The wolf pulled its lips back, seemingly in a smile. Remy was dumbfounded. He leaned forward to get a better look at the beast. Its teeth were unthinkably sharp, the color of red wine. Slowly, it ran its tongue over them until they shone white against the gloom of the approaching darkness.

“Viva la France,” Remy whispered to himself.

Then, just like that, the wolf dropped to all-fours. He heard it padding away, those long claws clicking again on the wet street. Remy gathered himself and moved to the edge of the truck.

The wolf had entered the cemetery through the gate and was trotting toward the woods at the far side. It knew it was being watched, he was sure of that. It stopped and looked over its shoulder at him. Then with a gracefulness that marveled Remy, the wolf took off in a run, leapt the fence and disappeared.

He looked down at the two Gestapo agents, tangled together in a bloody heap on the ground near the steps to the church. They were monsters but Remy quickly prayed the rosary over them.

There was little time to spare. The soldiers from town would have heard the gunfire. He needed to disappear as the wolf had, only for him it would be much more difficult.

Remy started for the lightly-traveled path that led the back way to town, but then he hesitated. There was no way any sensible person would drop the package with all that screaming and gunfire going on—no way anyone would venture into the cemetery with all that commotion, but Remy felt that he must check.

Hurrying as best he could, he made his way to the stone mausoleum and bent over to peer into the crack where the packages had always been left. To his surprise, the package was there.

Remy Dubois tucked the package in the jacket that his wife had given him for his birthday many years before and made his way toward town.

*

**Erika’s POV

Erika Engel’s mind was racing faster than her body as she weaved through the woods, over a fallen tree here, around a thick hedgerow overgrown with thornbushes there. They may not know for certain who exactly the mole in their operation might be, but the Germans knew they had one.

The Nazis, if anything, were persistent. It was just a matter of time before they followed the breadcrumbs to her door.

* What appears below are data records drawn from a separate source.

Alcoholism - Globicephala melas (long-finned pilot whale)
KEGG pathway gmf05034
Organism: Globicephala melas (long-finned pilot whale) (Eukaryotes > Animals > Mammals > Artiodactyla)
Class: Human Diseases > Substance dependence

Alcoholism, also called dependence on alcohol (ethanol), is a chronic relapsing disorder that is progressive and has serious detrimental health outcomes. As one of the primary mediators of the rewarding effects of alcohol, dopaminergic ventral tegmental area (VTA) projections to the nucleus accumbens (NAc) have been identified. Acute exposure to alcohol stimulates dopamine release into the NAc, which activates D1 receptors, stimulating PKA signaling and subsequent CREB-mediated gene expression, whereas chronic alcohol exposure leads to an adaptive downregulation of this pathway, in particular of CREB function. The decreased CREB function in the NAc may promote the intake of drugs of abuse to achieve an increase in reward and thus may be involved in the regulation of positive affective states of addiction. PKA signaling also affects NMDA receptor activity and may play an important role in neuroadaptation in response to chronic alcohol exposure.

## Interactions and regulation (reference wiring, genes placed by orthology)
* Key: -> activation, -| inhibition, => induced expression, =| repressed expression, --- binding, -+- dissociation, ..> indirect effect, -/- lost interaction, ... state change.
* Ethanol -| GRIN1 group (GRIN1, GRIN2A, GRIN2B, GRIN2C, GRIN2D, GRIN3A, GRIN3B)
* HDAC1 group (HDAC1, HDAC2, HDAC3, HDAC5, HDAC4, HDAC6, HDAC7, HDAC8, HDAC9, HDAC10, HDAC11) --- the complex of MACROH2A1/115847038 [H2A]/115866051 [H2A] + 115848795 [H2B]
* Dopamine -> DRD2; DRD1
* DRD2 -> GNAI1 group (GNAI1, GNAI2, GNAI3, GNAO1, GNB1, GNB2, GNB4, GNB5, GNG3, GNG4, GNG5, GNG7, GNG8, GNG10, GNG12, GNG14, GNG13, GNGT2, 115853693 [GNG11], 115853512 [GNGT1])
* GNAI1 group -> ADCY5
* ADCY5 -> 3',5'-Cyclic AMP
* 3',5'-Cyclic AMP -> PRKACB/PRKACA
* PRKACB/PRKACA -> CREB1 group (CREB1, ATF2, ATF4, CREB3L4, CREB3L2, CREB3L1, CREB3L3, CREB3, CREB5, ATF6B) (phosphorylation)
* CREB1 group => CRH; NPY; BDNF
* DRD1 -> GNAS/138842343 [GNAS]
* GNAS/138842343 [GNAS] -> ADCY5
* Ethanol -| SLC29A2/SLC29A3/SLC29A1
* Adenosine -> ADORA2A/ADORA2B
* ADORA2A/ADORA2B -> GNAS/138842343 [GNAS]
* SOS2/SOS1/115853210 [SOS] -> HRAS/KRAS/NRAS
* HRAS/KRAS/NRAS -> ARAF/BRAF/RAF1
* ARAF/BRAF/RAF1 -> MAP2K1 (phosphorylation)
* MAP2K1 -> MAPK1/MAPK3 (phosphorylation)
* MAPK1/MAPK3 => PDYN (indirect effect)
* CALM2 group (CALM2, CALM3, CALM1, CALML4, 115842197 [CALM], 115849936 [CALM], 115850276 [CALM]) -> CAMKK1/CAMKK2; HRAS/KRAS/NRAS
* MAPK1/MAPK3 -> CREB1 group (indirect effect)
* CREB1 group => FOSB
* CAMKK1/CAMKK2 -> CAMK4
* CAMK4 -> CREB1 group (phosphorylation)
* PKIA -| PRKACB/PRKACA
* PRKACB/PRKACA -> PPP1R1B; GRIN1 group (phosphorylation)
* PPP1R1B -| PPP1CA/PPP1CB/PPP1CC
* PPP1CA/PPP1CB/PPP1CC -| GRIN1 group (dephosphorylation)

## Genes
* MAOA (115841198): monoamine oxidase [K00274; EC 1.4.3.4]
* MAOB (115841199): monoamine oxidase [K00274; EC 1.4.3.4]
* TH (115840341): tyrosine 3-monooxygenase [K00501; EC 1.14.16.2]
* CAMKK1 (115855949): calcium/calmodulin-dependent protein kinase kinase 1 [K00908; EC 2.7.11.17]
* DDC (115860986): aromatic-L-amino-acid/L-tryptophan decarboxylase [K01593; EC 4.1.1.28, 4.1.1.105]
* 115842197: calmodulin-like [K02183]
* 115849936: calmodulin-1-like [K02183]
* 115850276: calmodulin-1-like [K02183]
* CALM2 (115854042): (RefSeq) calmodulin-2 isoform X2 [K02183]
* CALM3 (115862264): (RefSeq) calmodulin-3 [K02183]
* CALM1 (115867335): (RefSeq) calmodulin-1 [K02183]
* CALML4 (138842553): (RefSeq) LOW QUALITY PROTEIN: calmodulin-like protein 4 [K02183]
* HRAS (115849552): (RefSeq) GTPase HRas isoform X1 [K02833]
* SOS2 (115852266): son of sevenless [K03099]
* 115853210: son of sevenless [K03099]
* SOS1 (115854101): son of sevenless [K03099]
* DRD1 (115838724): dopamine receptor D1 [K04144]
* DRD2 (115842383): dopamine receptor D2 [K04145]
* ADORA2A (115841878): adenosine receptor A2a [K04266]
* ADORA2B (115855787): adenosine receptor A2b [K04267]
* PRKACB (115858306): protein kinase A [K04345; EC 2.7.11.11]
* PRKACA (115865255): protein kinase A [K04345; EC 2.7.11.11]
* GNG12 (115858246): guanine nucleotide-binding protein G(I)/G(S)/G(O) subunit gamma-12 [K04347]
* GNG14 (115865304): guanine nucleotide-binding protein G(I)/G(S)/G(O) subunit gamma-12 [K04347]
* BDNF (115857612): brain-derived neurotrophic factor [K04355]
* GRB2 (115842619): (RefSeq) growth factor receptor-bound protein 2 isoform X1 [K04364]
* BRAF (115851757): B-Raf proto-oncogene serine/threonine-protein kinase [K04365; EC 2.7.11.1]
* RAF1 (115844121): RAF proto-oncogene serine/threonine-protein kinase [K04366; EC 2.7.11.1]
* MAP2K1 (115862891): mitogen-activated protein kinase kinase 1 [K04368; EC 2.7.12.2]
* MAPK1 (115841907): mitogen-activated protein kinase 1/3 [K04371; EC 2.7.11.24]
* MAPK3 (115861165): mitogen-activated protein kinase 1/3 [K04371; EC 2.7.11.24]
* ATF4 (115852776): cyclic AMP-dependent transcription factor ATF-4 [K04374]
* ATF2 (115849812): cyclic AMP-dependent transcription factor ATF-2 [K04450]
* GNAO1 (115847844): guanine nucleotide-binding protein G(o) subunit alpha [K04534]
* GNB1 (115865985): guanine nucleotide-binding protein G(I)/G(S)/G(T) subunit beta-1 [K04536]
* GNB2 (115846800): guanine nucleotide-binding protein G(I)/G(S)/G(T) subunit beta-2 [K04537]
* GNB4 (115856659): guanine nucleotide-binding protein subunit beta-4 [K04538]
* GNB5 (115864751): guanine nucleotide-binding protein subunit beta-5 [K04539]
* GNG3 (115840632): guanine nucleotide-binding protein G(I)/G(S)/G(O) subunit gamma-3 [K04540]
* GNG4 (115843514): guanine nucleotide-binding protein G(I)/G(S)/G(O) subunit gamma-4 [K04541]
* GNG5 (115858310): guanine nucleotide-binding protein G(I)/G(S)/G(O) subunit gamma-5 [K04542]
* GNG7 (115846726): guanine nucleotide-binding protein G(I)/G(S)/G(O) subunit gamma-7 [K04543]
* GNG8 (115862262): guanine nucleotide-binding protein G(I)/G(S)/G(O) subunit gamma-8 [K04544]
* GNG10 (115854589): guanine nucleotide-binding protein G(I)/G(S)/G(O) subunit gamma-10 [K04545]
* 115853693: guanine nucleotide-binding protein G(I)/G(S)/G(O) subunit gamma-11 [K04546]
* GNG13 (115861461): guanine nucleotide-binding protein G(I)/G(S)/G(O) subunit gamma-13 [K04547]
* 115853512: guanine nucleotide-binding protein G(T) subunit gamma-T1 [K04548]
* GNGT2 (115843661): guanine nucleotide-binding protein G(I)/G(S)/G(O) subunit gamma-T2 [K04549]
* GNAI1 (115840856): guanine nucleotide-binding protein G(i) subunit alpha [K04630]
* GNAI2 (115858889): guanine nucleotide-binding protein G(i) subunit alpha [K04630]
* GNAI3 (115859697): guanine nucleotide-binding protein G(i) subunit alpha [K04630]
* GNAS (115844532): guanine nucleotide-binding protein G(s) subunit alpha [K04632]
* 138842343: guanine nucleotide-binding protein G(s) subunit alpha [K04632]
* SLC6A3 (115853178): solute carrier family 6 (neurotransmitter transporter, dopamine) member 3 [K05036]
* GRIN1 (115842868): glutamate receptor ionotropic, NMDA 1 [K05208]
* GRIN2A (115867575): glutamate receptor ionotropic, NMDA 2A [K05209]
* GRIN2B (115844340): glutamate receptor ionotropic, NMDA 2B [K05210]
* GRIN2C (115842594): glutamate receptor ionotropic, NMDA 2C [K05211]
* GRIN2D (115862224): glutamate receptor ionotropic, NMDA 2D [K05212]
* GRIN3A (115838710): glutamate receptor ionotropic, NMDA 3A [K05213]
* GRIN3B (115846637): glutamate receptor ionotropic, NMDA 3B [K05214]
* NPY (115853734): neuropeptide Y [K05232]
* CRH (115855061): corticotropin-releasing hormone [K05256]
* CAMK4 (115860252): calcium/calmodulin-dependent protein kinase IV [K05869; EC 2.7.11.17]
* CREB1 (115851483): cyclic AMP-responsive element-binding protein 1 [K05870]
* HDAC1 (115860788): histone deacetylase 1/2 [K06067; EC 3.5.1.98]
* HDAC2 (115866906): histone deacetylase 1/2 [K06067; EC 3.5.1.98]
* PPP1CA (115840460): serine/threonine-protein phosphatase PP1 catalytic subunit [K06269; EC 3.1.3.16]
* PPP1CB (115854172): serine/threonine-protein phosphatase PP1 catalytic subunit [K06269; EC 3.1.3.16]
* PPP1CC (115855278): serine/threonine-protein phosphatase PP1 catalytic subunit [K06269; EC 3.1.3.16]
* SHC1 (115844713): SHC-transforming protein 1 [K06279]
* CAMKK2 (115855259): calcium/calmodulin-dependent protein kinase kinase 2 [K07359; EC 2.7.11.17]
* KRAS (115839163): (RefSeq) GTPase KRas isoform X2 [K07827]
* NRAS (115859783): (RefSeq) GTPase NRas [K07828]
* ADCY5 (115854405): adenylate cyclase 5 [K08045; EC 4.6.1.1]
* SLC18A1 (115840090): MFS transporter, DHA1 family, solute carrier family 18 (vesicular amine transporter), member A1/2 [K08155]
* SLC18A2 (115843404): MFS transporter, DHA1 family, solute carrier family 18 (vesicular amine transporter), member A1/2 [K08155]
* ARAF (115848988): A-Raf proto-oncogene serine/threonine-protein kinase [K08845; EC 2.7.11.1]
* FOSB (115862296): protein FosB [K09029]
* CREB5 (115853780): cyclic AMP-responsive element-binding protein 5 [K09047]
* CREB3L4 (115844587): cyclic AMP-responsive element-binding protein 3 [K09048]
* CREB3L2 (115851727): cyclic AMP-responsive element-binding protein 3 [K09048]
* CREB3L1 (115857496): cyclic AMP-responsive element-binding protein 3 [K09048]
* CREB3L3 (115865034): cyclic AMP-responsive element-binding protein 3 [K09048]
* CREB3 (115867833): cyclic AMP-responsive element-binding protein 3 [K09048]
* ATF6B (115849419): cyclic AMP-dependent transcription factor ATF-6 beta [K09049]
* 115847038: histone H2A type 2-C [K11251]
* MACROH2A1 (115860106): core histone macro-H2A.1 isoform X1 [K11251]
* 115866051: histone H2A type 1-C [K11251]
* 115848795: histone H2B type 1-K-like [K11252]
* 115850024: histone H3.3A-like [K11253]
* H3C15 (115850830): histone H3.2 [K11253]
* 115865990: histone H3.1 [K11253]
* 138842879: histone H3.1-like [K11253]
* 138842301: histone H4 [K11254]
* HDAC3 (115844244): histone deacetylase 3 [K11404; EC 3.5.1.98]
* HDAC8 (115849586): histone deacetylase 8 [K11405; EC 3.5.1.98]
* HDAC5 (115848269): histone deacetylase 4/5 [K11406; EC 3.5.1.98]
* HDAC4 (115854086): histone deacetylase 4/5 [K11406; EC 3.5.1.98]
* HDAC6 (115847186): (RefSeq) histone deacetylase 6 isoform X1 [K11407; EC 3.5.1.98]
* HDAC7 (115841397): histone deacetylase 7 [K11408; EC 3.5.1.98]
* HDAC9 (115853618): histone deacetylase 9 [K11409; EC 3.5.1.98]
* HDAC11 (115848674): histone deacetylase 11 [K11418; EC 3.5.1.98]
* SLC29A2 (115840494): solute carrier family 29 (equilibrative nucleoside transporter), member 1/2/3 [K15014]
* SLC29A3 (115856344): solute carrier family 29 (equilibrative nucleoside transporter), member 1/2/3 [K15014]
* SLC29A1 (115860644): solute carrier family 29 (equilibrative nucleoside transporter), member 1/2/3 [K15014]
* PPP1R1B (115843731): protein phosphatase 1 regulatory subunit 1B [K15494]
* PDYN (115839397): proenkephalin B (prodynorphin) [K15840]
* PKIA (115843332): cAMP-dependent protein kinase inhibitor alpha [K15985]
* SHC2 (115846651): SHC-transforming protein 2 [K17447]
* SHC3 (115840072): SHC-transforming protein 3 [K17448]
* SHC4 (115845068): SHC-transforming protein 4 [K17449]
* HDAC10 (115852628): histone deacetylase 10 [K18671; EC 3.5.1.98]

She splashed through a shallow creek. It was full dark now in these woods, and yet she moved with determined purpose.

Her handlers wanted her out of country before the Allied invasion. She knew the plan—take a train to Paris (she already had the ticket). Then on to a small coastal village in the south where a fishing boat would ferry her across the English Channel.

Erika didn’t need to return to the intelligence bunker. She didn’t need to take a chance that they might be waiting for her. All she had to do was follow orders and she would be sipping tea in London in a couple of days. That is, if not for Dr. Gerhard Volker. No, she had to see him one last time.

Chapter 2

**Calvin’s POV

Captain Calvin Taylor looked up from the map he had been examining to the woman’s photo. She was staring off in another direction, completely unaware that she was being photographed.

The question of what she had been thinking in that moment kept coming back to him. The photo was black and white and yet somehow you know her eyes are green, her shoulder-length blond hair as soft as a baby’s.

Her uniform was perfectly pressed and just as sharp as the look in her eyes. He wondered how she had handled the switch from those forest green uniforms to the rigid gray of the Nazis.

He lit a cigarette, and still staring at the photo, reminded himself that she would soon be getting on a boat to come home. And when it docked, he would be there to meet her, and he would have the photo tucked away in his pocket.

At the right moment he would ask Erika Engel what she had been thinking about. She had no trouble lying to the Germans, but she would tell him the truth, of that Cal was certain.